ETHAN MADDEN, CIARA J. HARE, and UNITED SOUTHERN BANK,
Appellees. _____________________________
On appeal from the Circuit Court for Lake County. Lawrence James Semento, Judge.
Deborah Marks, of Deborah Marks, PLLC, Miami, for Appellant.
Benjamin C. Iseman, of Maynard Nexsen PC, Winter Park, for Appellees, Ethan Madden and Ciara J. Hare.
No Appearance for Remaining Appellee.
April 2, 2026
HARRIS, J.
Appellant, Ella III, LLC, appeals the summary judgment entered below, finding that Appellant’s complaint seeking ejectment and quiet title concerning real property was time- barred. Because the action was not time-barred, and because evidence of when adverse possession began was conflicting, we reverse.

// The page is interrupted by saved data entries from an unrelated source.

## Pimeloyl-ACP biosynthesis, BioC-BioH pathway, malonyl-ACP => pimeloyl-ACP (module M00572, partly present)
1. Malonyl-[acyl-carrier protein] => Malonyl-[acp] methyl ester. S-Adenosyl-L-methionine + Malonyl-[acyl-carrier protein] <=> S-Adenosyl-L-homocysteine + Malonyl-[acp] methyl ester (R09543, EC 2.1.1.197). Catalysed by malonyl-CoA O-methyltransferase: AMOL_2720.
2. Malonyl-[acp] methyl ester => 3-Ketoglutaryl-[acp] methyl ester. Malonyl-[acp] methyl ester + Malonyl-[acyl-carrier protein] <=> 3-Ketoglutaryl-[acp] methyl ester + CO2 + Acyl-carrier protein (R10115, EC 2.3.1.179). Catalysed by 3-oxoacyl-[acyl-carrier-protein] synthase II: fabF (AMOL_0332).
3. 3-Ketoglutaryl-[acp] methyl ester => 3-Hydroxyglutaryl-[acp] methyl ester. 3-Ketoglutaryl-[acp] methyl ester + NADPH + H+ <=> 3-Hydroxyglutaryl-[acp] methyl ester + NADP+ (R10116, EC 1.1.1.100). Catalysed by 3-oxoacyl-[acyl-carrier protein] reductase: fabG (AMOL_0334), AMOL_0688.
4. 3-Hydroxyglutaryl-[acp] methyl ester => Enoylglutaryl-[acp] methyl ester. 3-Hydroxyglutaryl-[acp] methyl ester <=> Enoylglutaryl-[acp] methyl ester + H2O (R10117, EC 4.2.1.59). Catalysed by 3-hydroxyacyl-[acyl-carrier-protein] dehydratase: fabZ (AMOL_2666).
5. Enoylglutaryl-[acp] methyl ester => Glutaryl-[acp] methyl ester. Enoylglutaryl-[acp] methyl ester + NADPH + H+ <=> Glutaryl-[acp] methyl ester + NADP+ (R10118, EC 1.3.1.10). Catalysed by enoyl-[acyl-carrier protein] reductase I: fabI (AMOL_0264).
6. Glutaryl-[acp] methyl ester => 3-Ketopimeloyl-[acp] methyl ester. Glutaryl-[acp] methyl ester + Malonyl-[acyl-carrier protein] <=> 3-Ketopimeloyl-[acp] methyl ester + CO2 + Acyl-carrier protein (R10119, EC 2.3.1.179). Catalysed by 3-oxoacyl-[acyl-carrier-protein] synthase II: fabF.
7. 3-Ketopimeloyl-[acp] methyl ester => 3-Hydroxypimeloyl-[acp] methyl ester. 3-Ketopimeloyl-[acp] methyl ester + NADPH + H+ <=> 3-Hydroxypimeloyl-[acp] methyl ester + NADP+ (R10120, EC 1.1.1.100). Catalysed by 3-oxoacyl-[acyl-carrier protein] reductase: fabG, AMOL_0688.
8. 3-Hydroxypimeloyl-[acp] methyl ester => Enoylpimeloyl-[acp] methyl ester. 3-Hydroxypimeloyl-[acp] methyl ester <=> Enoylpimeloyl-[acp] methyl ester + H2O (R10121, EC 4.2.1.59). Catalysed by 3-hydroxyacyl-[acyl-carrier-protein] dehydratase: fabZ.
9. Enoylpimeloyl-[acp] methyl ester => Pimeloyl-[acyl-carrier protein] methyl ester. Enoylpimeloyl-[acp] methyl ester + NADPH + H+ <=> Pimeloyl-[acyl-carrier protein] methyl ester + NADP+ (R10122, EC 1.3.1.10). Catalysed by enoyl-[acyl-carrier protein] reductase I: fabI.
10. Pimeloyl-[acyl-carrier protein] methyl ester => Pimeloyl-[acyl-carrier protein]. Reaction R09725. No gene of this genome is placed on this step.

## Riboflavin biosynthesis, plants and bacteria, GTP => riboflavin/FMN/FAD (module M00125, partly present)
1. GTP => 2,5-Diamino-6-(5-phospho-D-ribosylamino)pyrimidin-4(3H)-one. GTP + 4 H2O <=> Formate + 2,5-Diamino-6-(5-phospho-D-ribosylamino)pyrimidin-4(3H)-one + 2 Orthophosphate (R00425, EC 3.5.4.25). Catalysed by GTP cyclohydrolase II: ribA1 (AMOL_0946), ribA2 (AMOL_1413); 3,4-dihydroxy 2-butanone 4-phosphate synthase / GTP cyclohydrolase II: ribAB (AMOL_1430).
2. 2,5-Diamino-6-(5-phospho-D-ribosylamino)pyrimidin-4(3H)-one => 5-Amino-6-(5'-phosphoribosylamino)uracil. 2,5-Diamino-6-(5-phospho-D-ribosylamino)pyrimidin-4(3H)-one + H2O <=> 5-Amino-6-(5'-phosphoribosylamino)uracil + Ammonia (R03459, EC 3.5.4.26). Catalysed by diaminohydroxyphosphoribosylaminopyrimidine deaminase / 5-amino-6-(5-phosphoribosylamino)uracil reductase: ribD (AMOL_0321).
3. 5-Amino-6-(5'-phosphoribosylamino)uracil => 5-Amino-6-(5'-phospho-D-ribitylamino)uracil. 5-Amino-6-(5'-phospho-D-ribitylamino)uracil + NADP+ <=> 5-Amino-6-(5'-phosphoribosylamino)uracil + NADPH + H+ (R03458, EC 1.1.1.193). Catalysed by diaminohydroxyphosphoribosylaminopyrimidine deaminase / 5-amino-6-(5-phosphoribosylamino)uracil reductase: ribD.
4. 5-Amino-6-(5'-phospho-D-ribitylamino)uracil => 5-Amino-6-(1-D-ribitylamino)uracil. Reaction R07280. No gene of this genome is placed on this step.
5. New starting compound: D-Ribulose 5-phosphate => L-3,4-Dihydroxybutan-2-one 4-phosphate. D-Ribulose 5-phosphate <=> L-3,4-Dihydroxybutan-2-one 4-phosphate + Formate (R07281, EC 4.1.99.12). Catalysed by 3,4-dihydroxy 2-butanone 4-phosphate synthase: ribB (AMOL_1299); 3,4-dihydroxy 2-butanone 4-phosphate synthase / GTP cyclohydrolase II: ribAB.
6. 5-Amino-6-(1-D-ribitylamino)uracil + L-3,4-Dihydroxybutan-2-one 4-phosphate => 6,7-Dimethyl-8-(D-ribityl)lumazine. 5-Amino-6-(1-D-ribitylamino)uracil + L-3,4-Dihydroxybutan-2-one 4-phosphate <=> 6,7-Dimethyl-8-(D-ribityl)lumazine + 2 H2O + Orthophosphate (R04457, EC 2.5.1.78). Catalysed by 6,7-dimethyl-8-ribityllumazine synthase: ribH (AMOL_0175).
7. 6,7-Dimethyl-8-(D-ribityl)lumazine => Riboflavin. 2 6,7-Dimethyl-8-(D-ribityl)lumazine <=> Riboflavin + 5-Amino-6-(1-D-ribitylamino)uracil (R00066, EC 2.5.1.9). Catalysed by riboflavin synthase: ribE (AMOL_2671).
8. Riboflavin => FMN. ATP + Riboflavin <=> ADP + FMN (R00549, EC 2.7.1.26). Catalysed by riboflavin kinase / FMN adenylyltransferase: ribF (AMOL_0163).
9. FMN => FAD. ATP + FMN <=> Diphosphate + FAD (R00161, EC 2.7.7.2). Catalysed by riboflavin kinase / FMN adenylyltransferase: ribF.

## Cobalamin biosynthesis, cobyrinate a,c-diamide => cobalamin (module M00122, partly present)
1. Cob(II)yrinate a,c diamide => Adenosyl cobyrinate a,c diamide. Reaction R12184. No gene of this genome is placed on this step.
2. Adenosyl cobyrinate a,c diamide => Adenosyl cobyrinate hexaamide. Adenosyl cobyrinate a,c diamide + 4 L-Glutamine + 4 ATP + 4 H2O <=> Adenosyl cobyrinate hexaamide + 4 L-Glutamate + 4 Orthophosphate + 4 ADP (R05225, EC 6.3.5.10). Catalysed by adenosylcobyric acid synthase: cbiP (AMOL_2560).
3. Adenosyl cobyrinate hexaamide => Adenosyl cobinamide. ATP + Adenosyl cobyrinate hexaamide + (R)-1-Aminopropan-2-ol <=> ADP + Orthophosphate + Adenosyl cobinamide (R07302, EC 6.3.1.10). Catalysed by adenosylcobinamide-phosphate synthase: cbiB (AMOL_2559).
4. Adenosyl cobinamide => Adenosyl cobinamide phosphate. Adenosyl cobinamide + ATP <=> Adenosyl cobinamide phosphate + ADP (R05221, EC 2.7.1.156). Catalysed by adenosylcobinamide kinase / adenosylcobinamide-phosphate guanylyltransferase: cobU (AMOL_2564). Alternatively: Adenosyl cobinamide + GTP <=> Adenosyl cobinamide phosphate + GDP (R06558, EC 2.7.1.156). Catalysed by adenosylcobinamide kinase / adenosylcobinamide-phosphate guanylyltransferase: cobU.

On November 6, 2023, Appellant filed an action seeking ejectment and quiet title concerning real property located in Lake County, Florida. Appellant alleged that it acquired the property via tax deed recorded on October 20, 2009. Included in the attachment to the complaint were a warranty deed in the names of Ethan Madden and Ciara Hare (Appellees) recorded on January 20, 2023 and a Tax Deed in Appellant’s name recorded on October 20, 2009.

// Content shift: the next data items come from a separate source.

Microorganisms are known to be capable of degrading diverse chemical substances including man-made chemicals in the environment that are mostly aromatic compounds. This diagram illustrates combination patterns of reaction modules for biodegradation of aromatic compounds, consisting of three main types of ring dihydroxylation modules, followed by meta- or ortho-cleavage modules, together with an optional preprocessing module for converting methyl group to carboxyl group on the aromatic ring.

Modules complete in this genome
  Benzene degradation, benzene => catechol (M00548)
  Benzoate degradation, benzoate => catechol / methylbenzoate => methylcatechol (M00551)
  Catechol ortho-cleavage, catechol => 3-oxoadipate (M00568)
Path2Models BMID000000140286: Phosphonate and phosphinate metabolism
Organism: Treponema brennaborense (strain DSM 12168 / CIP 105900 / DD5/3)
6 reactions and 6 genes.
The model assigns no subsystems; reactions are grouped by the KEGG pathway of their KEGG reaction. Arrows are two-way because the pipeline did not curate directions.

reaction | equation | compartment | EC | gene rule | PMID
MNXR57192_i: phosphoenolpyruvate 2,3-phosphonomutase | H(+) + phosphoenolpyruvate <-> 3-phosphonatopyruvate | intracellular | 5.4.2.9 | Trebr_0279 or MetaCyc_GHVD_279_MONOMER | -
MNXR57226_i: 3-phosphonopyruvate carboxy-lyase | H(+) + CO(2) + phosphonoacetaldehyde <-> 2 H(+) + 3-phosphonatopyruvate | intracellular | 4.1.1.82 | MetaCyc_GHVD_278_MONOMER | -
MNXR18463_i: acetyl-CoA:demethylphosphinothricin N-acetyltransferase | H(+) + CoA + N-acetyl demethylphosphinothricin <-> acetyl-CoA(4-) + demethyl-phosphinothricin | intracellular | 2.3.1.- | Trebr_2378 | -
R10205_i: alpha-D-Ribose-1,2-cyclic-phosphate-5-phosphate + H2O <=> D-Ribose 1,5-bisphosphate | kegg_C20440 + H2O <-> alpha-D-ribose 1,5-bisphosphate | intracellular | 3.1.4.55 | Trebr_1117 | -
MNXR8053_i: (2-Aminoethyl)phosphonate:pyruvate aminotransferase | (2-aminoethyl)phosphonic acid zwitterion + pyruvate <-> L-alanine zwitterion + phosphonoacetaldehyde | intracellular | 2.6.1.37 | MetaCyc_GHVD_277_MONOMER | -
MNXR6727_i: 2-Phosphonoacetaldehyde phosphonohydrolase | H2O + phosphonoacetaldehyde <-> H(+) + acetaldehyde + phosphate | intracellular | 3.11.1.1 | MetaCyc_GHVD_277_MONOMER | -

After answering the complaint, Appellees moved for summary judgment, arguing that the action was time barred because Appellant failed to assert its claim, take possession of the property, or pay taxes within four years of the issuance of the tax deed, and that they have adversely possessed the subject property. Thus, Appellees argued, the action was time barred pursuant to section 95.191, Florida Statute (2023).
Appellant responded to the motion for summary judgment arguing, inter alia, that pursuant to section 95.191, Appellees must show that the property was adversely possessed at the time of the recording of the tax deed in 2009, which they did not. Appellant further argued that contrary to Appellees’ assertion, it did pay taxes on the property from 2009 to 2012, attaching affidavits and receipts from the tax collector showing that Appellant’s servicer paid the taxes from 2009 through 2012.

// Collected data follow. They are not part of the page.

964.22 (emmamglass/ProbioticsAndWomensHealth): Chloroalkane and chloroalkene degradation
Organism: Herbaspirillum seropedicae
8 reactions and 19 genes.
The model file names no subsystems; reactions are grouped by the subsystem or pathway that their identifiers have in BiGG, VMH, KEGG or MetaCyc.

1. Chloroacetaldehyde:NAD+ oxidoreductase (rxn03598_c), EC 1.2.1.-, 1.2.1.3
   2-Chloroethanal + H2O + NAD ⇌ Chloroacetic acid + NADH + 2 H+  (cytosol)
   Genes: bxe:Bxe_A0172 or rop:ROP_pROB01-04030 or hse:Hsero_1022 or hse:Hsero_1138 or hse:Hsero_2254 or sld:T261_0279

2. Reduced Ferredoxin:Acetylene Oxidoreductase (Atp-Hydrolysing) (rxn06926_c), EC 1.18.6.1
   Ethyne + H2O + ATP + H+ + Reducedferredoxin ⇌ Ethylene + ADP + Phosphate + Oxidizedferredoxin  (cytosol)
   Genes: pdu:PDUR_13315 or dku:Desku_2205 or tvi:Thivi_3647

3. cis-1,3-Dichloropropene chlorohydrolase (rxn03669_c), EC 3.8.1.5
   cis-1,3-Dichloropropene + H2O ⇌ H+ + Cl- + cis-3-Chloro-2-propene-1-ol  (cytosol)
   Genes: dia:Dtpsy_1592

4. 1,2-Dichloroethane halidohydrolase (rxn03596_c), EC 3.8.1.5
   Dutch liquid + H2O ⇌ 2-Chloroethanol + H+ + Cl-  (cytosol)
   Genes: dia:Dtpsy_1592

5. trans-1,3-Dichloropropene chlorohydrolase (rxn03668_c), EC 3.8.1.5
   trans-1,3-Dichloropropene + H2O ⇌ trans-3-Chloro-2-propene-1-ol + H+ + Cl-  (cytosol)
   Genes: dia:Dtpsy_1592

6. cis-3-Chloro-2-propene-1-ol:NAD+ oxidoreductase (rxn14089_c), EC 1.1.1.1
   cis-3-Chloro-2-propene-1-ol + NAD ⇌ NADH + H+ + cis-3-Chloroallyl aldehyde  (cytosol)
   Genes: rpe:RPE_2019 or hse:Hsero_2795 or ene:ENT_01630 or hse:Hsero_0964 or scl:sce0475 or hse:Hsero_2713 or ara:Arad_7565 or reh:H16_B1699

7. rxn06890 (rxn06890_c), EC 1.2.1.3
   cis-3-Chloroallyl aldehyde + H2O → cis-3-Chloroacrylic acid + 3 H+  (cytosol)
   Genes: bxe:Bxe_A0172 or rop:ROP_pROB01-04030 or hse:Hsero_1022 or hse:Hsero_1138 or hse:Hsero_2254 or sld:T261_0279

8. ethylene oxide hydrolase (rxn04074_c), EC 3.3.2.10
   1,2-Ethanediol → Ethylene oxide + H2O  (cytosol)
   Genes: tbh:Tbon_07320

Following a hearing, the trial court granted Appellees’ motion, finding that the record evidence demonstrated that Appellant took no action to secure possession of the property during the four years after the issuance of the tax deed. The court also found that Appellees were in adverse possession prior to this action being filed and thus pursuant to section 95.191, Appellant’s claim was barred. This appeal followed.
In this appeal we first consider whether Appellant’s lawsuit was time-barred under section 95.191. Appellant maintains that the bar to a tax deed holder seeking a quiet title action applies only where the property is adversely possessed when the tax deed is
2 recorded. Appellant further argues that Appellees failed to present sufficient evidence that for the four years after the recording of the 2009 tax deed, the property was adversely possessed and thus the statute of limitations in section 95.191 did not apply.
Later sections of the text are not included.